A KEGG organism pathway
Organism: Drosophila serrata (Eukaryotes > Animals > Insects > Diptera)

Reaction sequence 1:
1) Ethanolamine => Ethanolamine phosphate. ATP + Ethanolamine <=> ADP + Ethanolamine phosphate (R01468, EC 2.7.1.82). Catalysed by ethanolamine kinase: eas (110184254); choline/ethanolamine kinase: 110185085.
2) Ethanolamine phosphate => CDP-ethanolamine. CTP + Ethanolamine phosphate <=> Diphosphate + CDP-ethanolamine (R02038, EC 2.7.7.14). Catalysed by ethanolamine-phosphate cytidylyltransferase: Pect (110185708).
3) CDP-ethanolamine => Phosphatidylethanolamine. CDP-ethanolamine + 1,2-Diacyl-sn-glycerol <=> CMP + Phosphatidylethanolamine (R02057, EC 2.7.8.1). Catalysed by ethanolaminephosphotransferase: 110176851, 110185953.

Reaction sequence 2:
1) Choline => Choline phosphate. ATP + Choline <=> ADP + Choline phosphate (R01021, EC 2.7.1.32). Catalysed by choline/ethanolamine kinase: 110185085.
2) Choline phosphate => CDP-choline. CTP + Choline phosphate <=> Diphosphate + CDP-choline (R01890, EC 2.7.7.15). Catalysed by choline-phosphate cytidylyltransferase: Pcyt1 (110178732), Pcyt2 (110178734).
3) CDP-choline => Phosphatidylcholine. Reaction R01321. No gene of this genome is placed on this step.

Reaction sequence 3:
1) Phosphatidate => CDP-diacylglycerol. CTP + Phosphatidate <=> Diphosphate + CDP-diacylglycerol (R01799, EC 2.7.7.41). Catalysed by phosphatidate cytidylyltransferase: Cds (110189084).
2) CDP-diacylglycerol => Phosphatidylserine. Reaction R01800. No gene of this genome is placed on this step.
3) Phosphatidylserine => Phosphatidylethanolamine. Phosphatidylserine <=> Phosphatidylethanolamine + CO2 (R02055, EC 4.1.1.65). Catalysed by phosphatidylserine decarboxylase: Pisd (110191424).

Further reactions:
* Choline => Acetylcholine. Acetyl-CoA + Choline <=> CoA + Acetylcholine (R01023, EC 2.3.1.6). Catalysed by choline O-acetyltransferase: ChAT (110186314).
* Acetylcholine => Choline. Acetylcholine + H2O <=> Choline + Acetate (R01026, EC 3.1.1.7). Catalysed by acetylcholinesterase: 110177898, clt (110178488), Ace (110184882), 110187692.
* Phosphatidylcholine => Phosphatidate. Phosphatidylcholine + H2O <=> Phosphatidate + Choline (R01310, EC 3.1.4.4). Catalysed by phospholipase D1/2: Pld (110189471); phospholipase D3/4: Pld3 (110187421), 110187449.
* Phosphatidate => 1,2-Diacyl-sn-glycerol. Phosphatidate + H2O <=> 1,2-Diacyl-sn-glycerol + Orthophosphate (R02239, EC 3.1.3.4). Catalysed by phospholipid phosphatase: wun (110176841), wun2 (110176898), 110190040, 110190330, 110190331, laza (110190332), 110190333; phosphatidate phosphatase LPIN: Lpin (110182415); diacylglycerol diphosphate phosphatase / phosphatidate phosphatase: 110177244.
* 1,2-Diacyl-sn-glycerol => Phosphatidate. ATP + 1,2-Diacyl-sn-glycerol <=> ADP + Phosphatidate (R02240, EC 2.7.1.107). Catalysed by diacylglycerol kinase (ATP): rdgA (110182105), Dgkepsilon (110182204), Dgk (110182957), 110185683, 110191445.
* Phosphatidylcholine => 1-Acyl-sn-glycero-3-phosphocholine. Phosphatidylcholine + H2O <=> 1-Acyl-sn-glycero-3-phosphocholine + Fatty acid (R01315, EC 3.1.1.4). Catalysed by secretory phospholipase A2: GIIIspla2 (110179715), 110183266, 110186852, sPLA2 (110189431), 110189432, GXIVsPLA2 (110190191); calcium-independent phospholipase A2: iPLA2-VIA (110190566).
* 1-Acyl-sn-glycero-3-phosphocholine => Phosphatidylcholine. Acyl-CoA + 1-Acyl-sn-glycero-3-phosphocholine <=> CoA + Phosphatidylcholine (R01318, EC 2.3.1.23). Catalysed by lysophosphatidylcholine acyltransferase / lyso-PAF acetyltransferase: LPCAT (110179381); lysophospholipid acyltransferase 5: nes (110190107).
* 1-Acyl-sn-glycero-3-phosphocholine => sn-Glycero-3-phosphocholine. 1-Acyl-sn-glycero-3-phosphocholine + H2O <=> sn-Glycero-3-phosphocholine + Fatty acid (R02746, EC 3.1.1.5). Catalysed by lysophospholipase III: 110176827; lysophospholipid hydrolase: sws (110184811).
* sn-Glycero-3-phosphocholine => sn-Glycerol 3-phosphate + Choline. sn-Glycero-3-phosphocholine + H2O <=> Choline + sn-Glycerol 3-phosphate (R01030, EC 3.1.4.2). Catalysed by glycerophosphocholine phosphodiesterase GPCPD1: 110178121.
* sn-Glycerol 3-phosphate <=> Glycerone phosphate. sn-Glycerol 3-phosphate + NAD+ <=> Glycerone phosphate + NADH + H+ (R00842, EC 1.1.1.8). Catalysed by glycerol-3-phosphate dehydrogenase (NAD+): Gpdh2 (110177965), 110179743, Gpdh1 (110183117).
* Glycerone phosphate => Acylglycerone phosphate. Acyl-CoA + Glycerone phosphate <=> CoA + Acylglycerone phosphate (R01013, EC 2.3.1.42). Catalysed by glyceronephosphate O-acyltransferase: Gnpat (110191940).
* 1-Acyl-sn-glycerol 3-phosphate => Phosphatidate. Phosphatidate + CoA <=> 1-Acyl-sn-glycerol 3-phosphate + Acyl-CoA (R02241, EC 2.3.1.51). Catalysed by lysophosphatidate acyltransferase: Agpat1 (110180575); lysophospholipid acyltransferase 1/2: oys (110178010); lysophosphatidic acid acyltransferase / lysophosphatidylinositol acyltransferase: Agpat4 (110188380), Agpat3 (110188601), 110189440.
* sn-Glycerol 3-phosphate <=> Glycerone phosphate. sn-Glycerol 3-phosphate + FAD <=> Glycerone phosphate + FADH2 (R00848, EC 1.1.5.3). Catalysed by glycerol-3-phosphate dehydrogenase: Gpo1 (110178316), Gpo3 (110185971), Gpo2 (110191538).
* sn-Glycerol 3-phosphate => 1-Acyl-sn-glycerol 3-phosphate. sn-Glycerol 3-phosphate + Acyl-CoA <=> 1-Acyl-sn-glycerol 3-phosphate + CoA (R00851, EC 2.3.1.15). Catalysed by glycerol-3-phosphate O-acyltransferase 1/2: mino (110188398); glycerol-3-phosphate O-acyltransferase 3/4: 110176085, Gpat4 (110191547).
* Phosphatidylcholine => Phosphatidylserine. Phosphatidylcholine + L-Serine <=> Phosphatidylserine + Choline (R07377). Catalysed by phosphatidylserine synthase 1: Pss (110184668).
* 2-Acyl-sn-glycero-3-phosphocholine => sn-Glycero-3-phosphocholine. 2-Acyl-sn-glycero-3-phosphocholine + H2O <=> sn-Glycero-3-phosphocholine + Fatty acid (R02747, EC 3.1.1.5). Catalysed by lysophospholipase II: Apt1 (110181226); lysophospholipid hydrolase: sws.
* Phosphatidylethanolamine => Phosphatidate. Phosphatidylethanolamine + H2O <=> Ethanolamine + Phosphatidate (R02051, EC 3.1.4.4). Catalysed by phospholipase D1/2: Pld; phospholipase D3/4: Pld3, 110187449.
* Phosphatidylethanolamine => Ethanolamine phosphate + 1,2-Diacyl-sn-glycerol. Phosphatidylethanolamine + H2O <=> 1,2-Diacyl-sn-glycerol + Ethanolamine phosphate (R02052, EC 3.1.4.62). Catalysed by ceramide phosphoethanolamine synthase / phosphatidylethanolamine phospholipase C: SMSr (110176704), 110182108.
* Ethanolamine phosphate => Acetaldehyde. Ethanolamine phosphate + H2O <=> Acetaldehyde + Ammonia + Orthophosphate (R00748, EC 4.2.3.2). Catalysed by ethanolamine-phosphate phospho-lyase: 110179541.
* Phosphatidylethanolamine => 1-Acyl-sn-glycero-3-phosphoethanolamine. Phosphatidylethanolamine + H2O <=> 1-Acyl-sn-glycero-3-phosphoethanolamine + Fatty acid (R02053, EC 3.1.1.4). Catalysed by secretory phospholipase A2: GIIIspla2, 110183266, 110186852, sPLA2, 110189432, GXIVsPLA2; calcium-independent phospholipase A2: iPLA2-VIA.
* 1-Acyl-sn-glycero-3-phosphoethanolamine => sn-Glycero-3-phosphoethanolamine. 1-Acyl-sn-glycero-3-phosphoethanolamine + H2O <=> Fatty acid + sn-Glycero-3-phosphoethanolamine (R03416, EC 3.1.1.5). Catalysed by lysophospholipid hydrolase: sws.
* sn-Glycero-3-phosphoethanolamine => Ethanolamine + sn-Glycerol 3-phosphate. sn-Glycero-3-phosphoethanolamine + H2O <=> Ethanolamine + sn-Glycerol 3-phosphate (R01470, EC 3.1.4.2). Catalysed by glycerophosphocholine phosphodiesterase GPCPD1: 110178121.
* 1-Acyl-sn-glycero-3-phosphoethanolamine => Phosphatidylethanolamine. Phosphatidylethanolamine + CoA <=> 1-Acyl-sn-glycero-3-phosphoethanolamine + Acyl-CoA (R04480, EC 2.3.1.23). Catalysed by lysophospholipid acyltransferase 5: nes; lysophospholipid acyltransferase 1/2: oys.
* 2-Acyl-sn-glycero-3-phosphoethanolamine => sn-Glycero-3-phosphoethanolamine. 2-Acyl-sn-glycero-3-phosphoethanolamine + H2O <=> Fatty acid + sn-Glycero-3-phosphoethanolamine (R03417, EC 3.1.1.5). Catalysed by lysophospholipase II: Apt1; lysophospholipid hydrolase: sws.
* CDP-diacylglycerol => Phosphatidylglycerophosphate. CDP-diacylglycerol + sn-Glycerol 3-phosphate <=> CMP + Phosphatidylglycerophosphate (R01801, EC 2.7.8.5). Catalysed by CDP-diacylglycerol---glycerol-3-phosphate 3-phosphatidyltransferase: PGS1 (110186949).
* CDP-diacylglycerol + Phosphatidylglycerol => Cardiolipin. Phosphatidylglycerol + CDP-diacylglycerol <=> Cardiolipin + CMP (R02030, EC 2.7.8.41). Catalysed by cardiolipin synthase (CMP-forming): CLS (110186599).
* Monolysocardiolipin => Cardiolipin. Acyl-CoA + Monolysocardiolipin <=> CoA + Cardiolipin (R09037, EC 2.3.1.-). Catalysed by monolysocardiolipin acyltransferase: Taz (110182221).
* CDP-diacylglycerol => 1-Phosphatidyl-D-myo-inositol. CDP-diacylglycerol + myo-Inositol <=> CMP + 1-Phosphatidyl-D-myo-inositol (R01802, EC 2.7.8.11). Catalysed by CDP-diacylglycerol--inositol 3-phosphatidyltransferase: Pis (110187083).
* 1-Acylglycerophosphoinositol => 1-Phosphatidyl-D-myo-inositol. Acyl-CoA + 1-Acylglycerophosphoinositol <=> CoA + 1-Phosphatidyl-D-myo-inositol (R09034, EC 2.3.1.-). Catalysed by lysophospholipid acyltransferase 7: frj (110185044); lysophosphatidic acid acyltransferase / lysophosphatidylinositol acyltransferase: Agpat4, Agpat3, 110189440.
* 1-Acyl-sn-glycero-3-phosphoserine => Phosphatidylserine. Acyl-CoA + 1-Acyl-sn-glycero-3-phosphoserine <=> CoA + Phosphatidylserine (R09035, EC 2.3.1.-). Catalysed by lysophospholipid acyltransferase 5: nes; lysophospholipid acyltransferase 1/2: oys.
* 1-Acyl-sn-glycero-3-phosphoglycerol => Phosphatidylglycerol. Acyl-CoA + 1-Acyl-sn-glycero-3-phosphoglycerol <=> CoA + Phosphatidylglycerol (R09036, EC 2.3.1.-). Catalysed by lysophosphatidylcholine acyltransferase / lyso-PAF acetyltransferase: LPCAT.

This pathway is Glycerophospholipid metabolism - Drosophila serrata.
KEGG pathway dsr00564
Class: Metabolism > Lipid metabolism

Modules complete in this genome:
* Phosphatidylethanolamine (PE) biosynthesis, ethanolamine => PE (M00092)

• [Activity]:
Every line of the listing that includes the word "Acetylcholine" forms the answer.

• [Response to this exercise]:
* Choline => Acetylcholine. Acetyl-CoA + Choline <=> CoA + Acetylcholine (R01023, EC 2.3.1.6). Catalysed by choline O-acetyltransferase: ChAT (110186314).
* Acetylcholine => Choline. Acetylcholine + H2O <=> Choline + Acetate (R01026, EC 3.1.1.7). Catalysed by acetylcholinesterase: 110177898, clt (110178488), Ace (110184882), 110187692.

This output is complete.